Her exhibition (with texts) entitled "La Mémoire Effacée" (The Vanished Memory, Az Elenyészett Emlék) concerning the First and Second World Wars, and the vanished Jewish communities of Europe, toured France, Canada and Hungary from 1996 to 2004 and was showcased in Budapest at the city's Holocaust Museum.
Culiner's first book was a photography book, Sans s'abolir pourtant (L'Echoppe, Paris, France 1992). She has also written novels. The first was Felicity's Power (Power of Love, Australia 2001),[2] and her second novel, Slanderous Tongue (Sumach Press, 2007), is a social critical murder-mystery set in a village in France.[2][3][4][5] Culiner's third novel, A Sad Summer in Biarritz (Club Lighthouse Pub, 2017), is also set in France.[6]

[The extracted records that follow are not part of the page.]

D-Glutamine and D-glutamate metabolism in Lactiplantibacillus plantarum
Subsystem of Lactobacillus plantarum strain BLS41 (Tjmoutinho/Lactobacillus), a genome-scale metabolic model of Lactiplantibacillus plantarum. It holds 3 reactions and 3 genes.
The model file names no subsystems; reactions are grouped by the subsystem or pathway that their identifiers have in BiGG, VMH, KEGG or MetaCyc.

1. glutamate racemase, EC 5.1.1.3
   L-Glutamate <-> D-Glutamate  (cytosol)
   Genes: 1590_._468_._peg_._847 or 1590_._468_._peg_._771

2. UDP-N-acetylmuramoyl-L-alanine:D-glutamate ligase(ADP-forming), EC 6.3.2.9
   ATP + D-Glutamate + UDP-N-acetylmuramoyl-L-alanine -> ADP + Phosphate + H+ + UDP-N-acetylmuramoyl-L-alanyl-D-glutamate  (cytosol)
   Genes: 1590_._468_._peg_._781

3. UDP-N-acetylmuramate:L-alanine ligase (ADP-forming), EC 6.3.2.8
   ATP + L-Alanine + UDP-MurNAc -> ADP + Phosphate + H+ + UDP-N-acetylmuramoyl-L-alanine  (cytosol)

Genes: 1590_._468_._peg_._781, 1590_._468_._peg_._847, 1590_._468_._peg_._771
Path2Models BMID000000141658: Biotin metabolism
Organism: Pseudomonas fulva (strain 12-X)
14 reactions and 22 genes.
The model assigns no subsystems; reactions are grouped by the KEGG pathway of their KEGG reaction. Arrows are two-way because the pipeline did not curate directions.

reaction | equation | compartment | EC | gene rule | PMID
7,8-Diaminononanoate:carbon-dioxide cyclo-ligase | 3 H(+) + dethiobiotin(1-) + ADP + phosphate <-> 7,8-diaminononanoate cation + CO(2) + ATP | intracellular | 6.3.3.3 | Psefu_3844 or MetaCyc_GHQV_3921_MONOMER | -
6-Carboxyhexanoyl-CoA:L-alanine C-carboxyhexanoyltransferase (decarboxylating) | H(+) + L-alanine zwitterion + pimeloyl-CoA(5-) <-> 8-amino-7-oxononanoic acid zwitterion + CoA + CO(2) | intracellular | 2.3.1.47 | Psefu_3847 or MetaCyc_GHQV_3924_MONOMER | -
S-Adenosyl-L-methionine:8-amino-7-oxononanoate aminotransferase | 8-amino-7-oxononanoic acid zwitterion + S-adenosyl-L-methionine <-> 7,8-diaminononanoate cation + S-adenosyl-4-methylthio-2-oxobutanoate | intracellular | 2.6.1.62 | Psefu_0331 or MetaCyc_GHQV_337_MONOMER or MetaCyc_GHQV_370_MONOMER | -
RXN-11484.c | 8-amino-7-oxononanoic acid zwitterion + CO(2) + holo-[acyl-carrier protein] <-> Pimelyl-[acyl-carrier protein] + L-alanine zwitterion | intracellular | 2.3.1.47 | Psefu_3847 | -
pimelyl-[acyl-carrier protein] methyl ester hydrolase | Pimelyl-[acyl-carrier protein] + methanol <-> Pimelyl-[acyl-carrier protein] methyl ester + H2O | intracellular | 3.1.1.85 | Psefu_3846 | -
glutaryl-[acp]-methyl-ester:malonyl-[acyl-carrier protein] C-acyltransferase (decarboxylating) | CO(2) + holo-[acyl-carrier protein] + 3-Ketopimeloyl-[acp] methyl ester <-> carboxyacetyl-[acyl-carrier protein] + Glutaryl-[acp] methyl ester | intracellular | 2.3.1.179, 2.3.1.41 | Psefu_0439 or Psefu_0451 or Psefu_2587 or Psefu_4371 or Psefu_0448 or Psefu_2727 | -
S-adenosyl-L-methionine:malonyl-CoA O-methyltransferase | H(+) + S-adenosyl-L-homocysteine + Malonyl-[acp] methyl ester <-> S-adenosyl-L-methionine + carboxyacetyl-[acyl-carrier protein] | intracellular | 2.1.1.197 | Psefu_3845 | -
dethiobiotin:sulfur sulfurtransferase | 2 H(+) + dethiobiotin(1-) + 2 S-adenosyl-L-methionine + 2 e(-) + a sulfur acceptor <-> biotin + 2 5'-deoxyadenosine + 2 L-methionine zwitterion | intracellular | 2.8.1.6 | Psefu_3848 | -
malonyl-[acyl-carrier protein]-methyl-ester:malonyl-[acyl-carrier protein] C-acyltransferase | CO(2) + holo-[acyl-carrier protein] + 3-Ketoglutaryl-[acp] methyl ester <-> carboxyacetyl-[acyl-carrier protein] + Malonyl-[acp] methyl ester | intracellular | 2.3.1.179, 2.3.1.41 | Psefu_0439 or Psefu_0451 or Psefu_2587 or Psefu_4371 or Psefu_0448 or Psefu_2727 | -
3-hydroxyglutaryl-[acp]-methyl-ester:NADP+ oxidoreductase | H(+) + NADPH + 3-Ketoglutaryl-[acp] methyl ester <-> NADP(+) + 3-Hydroxyglutaryl-[acp] methyl ester | intracellular | 1.1.1.100 | Psefu_0449 or Psefu_0531 or Psefu_1209 or Psefu_2729 or Psefu_3541 | -
3-hydroxyglutaryl-[acp]-methyl-ester hydro-lyase | H2O + Enoylglutaryl-[acp] methyl ester <-> 3-Hydroxyglutaryl-[acp] methyl ester | intracellular | 4.2.1.59 | Psefu_3421 | -
3-hydroxypimeloyl-[acp]-methyl-ester:NADP+ oxidoreductase | H(+) + NADPH + 3-Ketopimeloyl-[acp] methyl ester <-> NADP(+) + 3-Hydroxypimeloyl-[acp] methyl ester | intracellular | 1.1.1.100 | Psefu_0449 or Psefu_0531 or Psefu_1209 or Psefu_2729 or Psefu_3541 | -
3-hydroxypimeloyl-[acp]-methyl-ester hydro-lyase | H2O + Enoylpimeloyl-[acp] methyl ester <-> 3-Hydroxypimeloyl-[acp] methyl ester | intracellular | 4.2.1.59 | Psefu_3421 | -
6-Carboxyhyxanoate:CoA ligase (AMP-forming) | diphosphate(3-) + AMP + pimeloyl-CoA(5-) <-> CoA + pimelate(2-) + ATP | intracellular | 6.2.1.14 | MetaCyc_GHQV_3924_MONOMER | -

Culiner also wrote a non-fiction literary travel book, Finding Home: In the footsteps of the Jewish Fusgeyers (Sumach Press, 2004),[7][8] which won the Joseph and Faye Tanenbaum Prize in Canadian Jewish History (Canadian Jewish Book Awards 2005),[9] and was shortlisted for ForeWord Magazine Prize's 2004 Book of the Year Awards Essay and History category, 2004.
Culiner speaks to groups across Canada, the United States, France and Israel about various aspects of European Jewish history.[10]